TASK REQUIREMENTS> If a line of the records contains the string "profile", copy it out.

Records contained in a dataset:
--------

# postsynaptic specialization

Organism: Caenorhabditis elegans
Source: Gene Ontology annotations
Aspect: cellular component
Evidence codes: IBA biological aspect of ancestor

A network of proteins within and adjacent to the postsynaptic membrane. Its major components include neurotransmitter receptors and the proteins that spatially and functionally organize them such as anchoring and scaffolding molecules, signaling enzymes and cytoskeletal components.

Genes annotated directly (3):
- dlgr-1 (NET domain-containing protein;Protein kinase domain-containing protein): is active in, IBA
- lin-46 (MoeA N-terminal and linker domain-containing protein): is active in, IBA
- moc-1 (MoaB/Mog domain-containing protein): is active in, IBA

Further genes annotated to more specific terms (25):
- Y57G11C.22 (PRKCA-binding protein)
- unc-43 (Calcium/calmodulin-dependent protein kinase II association-domain domain-containing protein;Calcium/calmodulin-dependent protein kinase type II)
- glr-1 (Glutamate receptor 1)
- nsy-1 (Mitogen-activated protein kinase kinase kinase nsy-1;mitogen-activated protein kinase kinase kinase)
- gopc-1 (Golgi-associated PDZ and coiled-coil motif-containing protein)
- add-2 (Adducin-related protein 2;Class II aldolase/adducin N-terminal domain-containing protein)
- lin-7 (Protein lin-7 homolog)
- glr-4 (GLutamate Receptor family (AMPA))
- glr-3 (Glutamate receptor ionotropic, kainate glr-3)
- nmr-2 (Ionotropic glutamate receptor C-terminal domain-containing protein;PBPe domain-containing protein)
- glr-2 (Glutamate receptor 2)
- dlg-1 (Disks large homolog 1)
- shn-1 (Protein shank)
- add-1 (Adducin-related protein 1;Class II aldolase/adducin N-terminal domain-containing protein)
- mgl-2 (G-protein coupled receptors family 3 profile domain-containing protein)
- glr-5 (GLutamate Receptor family (AMPA))
- F35H10.10 (G-protein coupled receptors family 3 profile domain-containing protein)
- oxi-1 (Ubiquitin-protein ligase E3B)
- kel-8 (BACK domain-containing protein;BTB domain-containing protein;Kelch-like protein 8)
- stg-1 (STarGazin (mammalian calcium channel) homolog)
- casy-1 (Calsyntenin C-terminal domain-containing protein;Secreted calsyntenin-1)
- glr-6 (Glutamate receptor ionotropic, kainate 2;Ionotropic glutamate receptor C-terminal domain-containing protein)
- efk-1 (Eukaryotic elongation factor 2 kinase)
- nab-1 (Neurabin-1)
- lgc-55 (Ligand-Gated ion Channel)

Identifier: GO:0099572
Parent terms: is a organelle; part of postsynapse
Child terms with annotated genes: postsynaptic density (25); postsynaptic specialization membrane (13)
Factor: CEBPD (CCAAT enhancer binding protein delta)
Species: Homo sapiens
Database: ChIP-Atlas target genes
Method: ChIP-seq peaks within 1 kb of the transcription start site, averaged over public experiments; at most 1,000 genes are listed

Genes ranked by mean peak score (1000):
TANK, GZF1, DBI, C2orf76, ABT1, ARHGAP24, GPR153, LZTFL1, MIDEAS, COTL1, RAD23B, TMEM9, NFKBIA, ERI1, ATP5MC2, NFE2L2, PDAP1, BUD31, IL6R, ABHD16A, TRIB1, SCLT1, C4orf33, MPG, ESCO1,
CDC7, COQ10B, FAM111A, TPT1, ETF1, NDUFS4, DTNA, ATG7, ETFDH, C4orf46, GMCL1, RSU1, MRPS15, PEX16, TIGD2, NFX1, ABLIM2, UBE2F, PTPN12, CLPB, RFFL, NUP35, EID1, TIMM44, ELOVL3,
MBD4, IFT122, SPRY4, NDRG1, PCF11, PUSL1, ACAP3, HDAC11, RBM45, SLF2, BDP1, GOT1, ABCF2, SETD3, CCNK, RPL24, RPL13A, ATF3, CHD1, SMIM14, COX18, ZNF766, FNBP4, LTBR, KNL1,
EIF1, ISG20, PGAP2, POC1A, EIF4A1, DDIT4, HNRNPF, RIN2, GBE1, EEF1AKMT1, E4F1, DAGLB, MRPS30, SOAT1, BRD4, CUL2, NDUFS7, CSTF1, AURKA, MIB1, FBXO32, ZCWPW2, AZI2, CCNG2, CISD1,
SNX27, S100A12, XBP1, IRF2, HIPK3, WDPCP, MDH1, PRPF38A, ORC1, ZBTB44, SDHAF3, KLHL12, HSD17B11, MTHFD1L, MRC2, GHITM, RNF44, EIF5A2, CCNL1, RSL24D1, CHCHD5, PNN, TNFAIP6, DRAM1, SERPINB8,
XRN2, FBXO48, APLF, STAU1, DDX27, VTN, CLDN12, RC3H2, LYRM1, DCUN1D3, IL1RAP, RNF149, RPS3A, CHAC1, AGTRAP, G3BP1, EEF1AKMT4-ECE2, EEF1AKMT4, ALG3, ARNT, IARS1, MATCAP2, ANLN, PARD6A, ACD,
IPMK, RRBP1, SLC9B1, PRR5L, UBE2D3, HSPA9, TMEM222, DCUN1D5, SARM1, PHF3, TMEM268, UBB, COQ5, TXNDC9, SEPTIN2, HDLBP, PYCR1, RSRP1, STK40, CRLS1, VPS45, ZNF641, NFKBIZ, ADAR, DHRS3,
CAST, CXADR, ZCCHC3, ZNHIT2, RDH11, STAT6, PLEKHH3, SLC7A11, DLX1, DDRGK1, PSMB4, MTO1, ZNF221, UBR4, PCNX4, C1S, MFAP4, HSD17B7, PHLDB1, MAD2L1BP, GTPBP2, OSMR, CXCL2, PPP1R14C, HNRNPH1,
TTC39C, ABCG1, DYNC2H1, FLOT1, ITPR3, PNKD, SLTM, TM4SF20, XRCC5, MAN1C1, SMARCA2, SUGP2, ARMC6, DHCR7, JUNB, HDAC5, AGTPBP1, PDGFRA, SUMF2, MMP2, ASNSD1, ASDURF, IFIT1, TRIB3, H3C15,
H3C14, REEP6, PCSK4, MCC, TRUB1, RAB33B, PSMB5, UBQLN1, ZC3H12C, RUNX1T1, CRYAB, TCFL5, PARP8, SGPP1, RAB7A, TIMM13, NISCH, PTPRG, WHR1, DXO, NECAP1, LIN37, ZNF14, NCOA7, STAT1,
MBNL1, H2BC21, H2AC21, H2AC20, SERPINB9, HEATR5B, GPATCH11, PELO, ITGA1, TXNDC12, BTF3L4, WASF1, CDC40, RPL26, LYZL2, VNN3P, NSUN4, POLI, TREM1, TRAPPC6A, BLOC1S3, APOLD1, RCAN1, CATSPERZ, NRL,
DCAF11, RPL9, LIAS, CEP63, ANAPC13, RPL6, PTPN11, RNF7, DNM2, TARBP2, MAP3K12, HMBS, FAM219B, SPON2, TNFRSF1A, SGTA, CFAP418, NOL11, CALCOCO2, UBE2J1, RABEPK, PRKACA, YBX3, CCDC9, ATXN1L,
RBM4, B3GAT3, UGP2, RUVBL2, GYS1, C1RL, ARAP3, MAP3K8, ALPK1, SLPI, SULT1A4, SULT1A3, TUT4, DHPS, RPL34, HES4, UBAP1, TDP2, PREPL, CAMKMT, ACOT13, MON1A, WASHC5, NSMCE2, FAP,
PSMA1, MC3R, MLLT11, CDC42SE1, SKA1, IQSEC3, PAFAH2, NARS1, KRTAP2-4, HERPUD2, POLQ, CIPC, FAM227B, DTWD1, HERPUD1, NFIL3, LCMT1, WDR74, NFKBIL1, ATP6V1G2, USP36, CHMP2A, SLC25A28, TMED5, CCDC18,
TRPM7, USP3, BMF, PER1, CLGN, SH2B2, HMGN4, FOCAD, NIPA2, SHMT2, FADS2, FADS1, HIVEP2, ZNF548, IMPDH2, HMOX1, CYSTM1, PRRC2B, PLTP, CEP70, MIS18BP1, PDLIM7, MDP1, PCBP2, KLHL24,
CSDE1, EXOC6B, COQ7, NCR3LG1, SLC40A1, ODF2, CTR9, PNPLA8, PNP, ARID3A, MED28, EIF2S2, FANCI, ELP3, GPR137, TOP1, C1GALT1, CARS1, TEX12, EFR3A, COX8A, ATP5IF1, BTG1, LDHA, PRMT5,
NDUFS5, KCNK1, XRN1, SLC35A5, ATG3, ZMAT2, NADK, SLC35D1, TMUB2, TESK2, CPSF6, FAM234B, ANKRD42, PLEKHG2, STMP1, CDCP2, NUMB, CFLAR, ZNF577, H2BC8, H2AC8, HGSNAT, TSFM, MRPS24, SH2B3,
TRAPPC5, MYPOP, CAMK2D, LTBP1, MNT, RPL21, PEAK1, HMG20A, PIWIL2, RAPGEF1, PLD1, MEIS1, GFOD1, CCDC90B, TXNDC11, ITPRIP, ENOX1, CCDC57, SESN2, RHPN1, MLH1, EPM2AIP1, TMEM200A, SAMD3, CDC5L,
SNX21, STAT3, JADE1, DMAC2, TARS1, SMIM38, PLRG1, PYCR2, MYO10, TPD52L2, TMBIM4, PNPLA2, GRB10, ACTA2, RPRD1A, PSAT1, LMO4, SNAP25, CNIH4, S1PR1, CLIC4, SPATC1L, KRTAP27-1, ZNF429, RPL23,
ALG13, SLC25A33, OTUD5, PHB2, TMEM91, NCEH1, HNMT, SGK1, RPIA, RNF114, PPIP5K2, GIN1, GREB1, CARD9, SENP8, MYO9A, HDAC4, NUPR1, PRLR, FDXR, FYN, BCL6, SREK1, KCTD2, ATP5PD,
AHCYL1, TNFSF4, CLCN3, SDHAF1, SLC36A4, WBP2, P4HB, TOMM5, SYNPO, KANSL1L, GGNBP2, USP2, METTL14, GADD45B, PPIG, PATL1, SENP7, ARL15, GALNT15, HAUS6, TMX4, ADGRF4, SERPINB1, CELF1, LONRF3,
IFNAR1, IDH1, AHI1, TBL1X, ZNF638, ADRM1, MARS1, ARMC12, ARHGAP9, PPP6R1, SMAD3, SKIDA1, YARS1, S100PBP, CNOT12, TMCC1, PTGS2, MRAP, LSM12, C3, GM2A, IFNGR2, TBC1D17, AKT1S1, FAM86B1,
KDM4B, PRRG4, NQO2, MRPL55, RNF40, CFAP119, BAIAP2, FOSB, H2BC13, ANKRD1, TBCCD1, SEPHS2, H2AZ1, ACBD4, ZSWIM2, SNRPN, MIB2, CYREN, LOC643802, EPS8, HNRNPA3, EIF2S3, AKTIP, BIN1, ZNF888,
SCOC, SLC17A5, NAB2, TRPC4AP, ADH5, FBXL13, ARMC10, CFAP221, CUEDC1, HHIPL2, DNAJB11, PIP4P2, RPS27, RHOQ, ATP6V1E2, DKC1, SPARC, CADM3, ANKRD13D, ATG2A, WDR7, IFI16, LOC100421372, HSPA14, CDNF,
PDE1A, MTRNR2L2, BLTP3A, PRPF3, GPR85, PHLDB2, UGT2A2, MAPK3, ZNF302, PCBP1, SBF2, ADD3, SPOCK2, NAA80, HYAL3, EBPL, SLC45A4, GON4L, PALMD, CD68, IFRD1, SARS1, HBP1, TM2D2, ADAM9,
BRCA1, CASP9, C18orf32, SBSN, MRPL3, C19orf48P, ASCL2, CEP162, TLCD5, SYT11, KCTD9, CDCA2, ABCA8, SEC16A, LUC7L2, C9orf163, MDM4, CTBP1, COX20, PFN1, UBE2I, PTP4A1, RPN1, TTC28, CASS4,
SLC38A1, PRR15, PUS10, PHC3, PEX13, SLC1A4, DLX4, CHMP4A, GAPDH, RASSF4, NGLY1, TCF3, SEC11A, CHAF1A, ANKRD53, PRKN, PACRG, ZBED3, ANXA8, C3orf86P, FMO1, RPRD2, SESTD1, NSDHL, CETN2,
HSD17B6, GPAT3, FUT3, VPS4B, RASGRP2, LIG4, GNB4, ABHD13, ACSL1, OCEL1, MTHFD2, MYL6, PMM1, C1orf141, MVB12A, LRIF1, BST2, WDR59, DCTN6, FMC1-LUC7L2, FMC1, TRPM6, FAXDC2, ACAT2, FSTL1,
IL17RA, SLC3A2, GGCT, TMEM267, TRIM56, HPGDS, IL6, GPR137B, RPL23A, DMBX1, FOXJ3, BEST1, H2AC13, PDK1, BCL2A1, AASS, ZNF285CP, AFG2B, GATM, SLC2A8, ULBP1, RMDN2, ZBTB11, RABIF, ADAMTS5,
FN1, HACD1, IFT74, CEP20, ZBTB20, SEPTIN9, VSX1, TSNAXIP1, RANBP10, SEH1L, BNIP3L, SNX24, TRIM7, RPL13, CLCF1, ABCD3, RALGDS, INCENP, RBM47, PDPN, GPAM, NRDC, CASP4, C17orf107, RPL31,
PEX19, RTN4, NR1H2, DDIT3, DUSP23, GPR146, NXT2, STYXL1, FGFRL1, GLRX2, VGLL4, ATP2C1, COQ2, MALT1, STON1-GTF2A1L, DDX42, CCDC47, OR2F2, MAP2K6, SSMEM1, MED30, TMEM69, GPBP1L1, RPS5, GLTPD2,
PHPT1, UPP1, SEC23A, RPS6KB2, VMP1, PTRH2, SOS1, KCNE1, MAP3K7CL, LOX, PSMD12, ANG, PRR13, SLC39A14, INKA2, DDX20, TTC14, SYNPO2, MSL2, CYCS, KLHL15, YPEL5, NCOA5, KRTAP1-5, CCDC85B,
PPIF, PDS5A, SFR1, PRMT1, E2F2, IL31RA, BCAT1, CTSC, NPAS4, ELOVL6, AEBP1, CYP24A1, RNASE4, METTL23, JMJD6, CSGALNACT1, ATP5MG, HAL, RAPGEF2, CAMP, CAMK2G, BCAS2, RRAGB, PRDX4, LOC730098,
PGS1, STRIP1, HIRIP3, ALDH6A1, CRNDE, PHIP, CCND3, HNRNPC, HILPDA, ELF1, SP2, SLC7A6, KMT5A, TMX1, POLR2M, PCYOX1, ARIH2, EPB41, INHBB, RIMKLB, URAD, RAB7B, PI3, MOSPD2, FANCB,
FBN2, EXT1, CASP1, MTRNR2L8, NLRC5, POLE3, ETV6, C9orf43, TMBIM1, FASTKD2, ZFP36L2, PGM1, KCTD7, MAML1, DPY30, SETD7, FXYD1, POLR1F, TDRD10, SHE, ZNF547, TRAPPC2B, ANXA8L1, MON1B, ASNS,
SLC7A1, SLC8A1, MRPL44, MATCAP1, ZNF230, MIA2, PTX3, LSM14A, RHOT1, FUT5, C19orf67, JAKMIP3, CCND2, IGFBP4, AKR1C1, NR1H3, CTH, SLC16A3, C5orf46, ZNF44, RASSF8, TRAPPC11, RWDD4, IL17RC, YAP1,
SPOP, ASCC3, ZFAND3, CLEC2B, PARP4, ANK2, HMGN2, CELSR3, ANP32B, EEF2KMT, C18orf63, C9orf72, MAP1LC3B, FBXO31, UBE2L6, CAPS2, LAX1, SACM1L, SGO2, INPP5B, RBM43, MXD1, PITHD1, GSDMC, ZBTB24,
MICALL1, AP3B2, RPS24, MARCHF3, ATL3, TRMT112, PRDX5, GRWD1, LRMDA, FAM110A, DIRAS3, AATF, TAX1BP1, TTC7A, RWDD1, CEBPZ, TEF, LAPTM5, PTK2, FNTB, PWWP2A, ZNF275, ANKRD28, TTYH2, PAF1,
GARS1, IQCB1, EAF2, NADK2, SLC35A1, SLC33A1, SETD4, PTPRE, CELA2A, BLVRB, LARS1, MARK2, EHF, ZNF391, FMO4, KNOP1, NNMT, NDUFC2-KCTD14, NDUFC2, HDGF, CHN2, CHPT1, VPS37A, CNOT7, UBN2,
TAL1, CCDC91, RARRES1, KDM3A, AFF1, PCK2, WBP4, C6orf132, AP2A1, LMNTD1, NIT2, AP1AR, MSL1, CLCN4, TICAM1, NR2F2, ENGASE, PLXNB1, SLC7A5, RARB, SLC25A29, GBA1, PDP2, LPGAT1, CDK5RAP3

--------

RESPONSE FOR THIS EXERCISE>
- mgl-2 (G-protein coupled receptors family 3 profile domain-containing protein)
- F35H10.10 (G-protein coupled receptors family 3 profile domain-containing protein)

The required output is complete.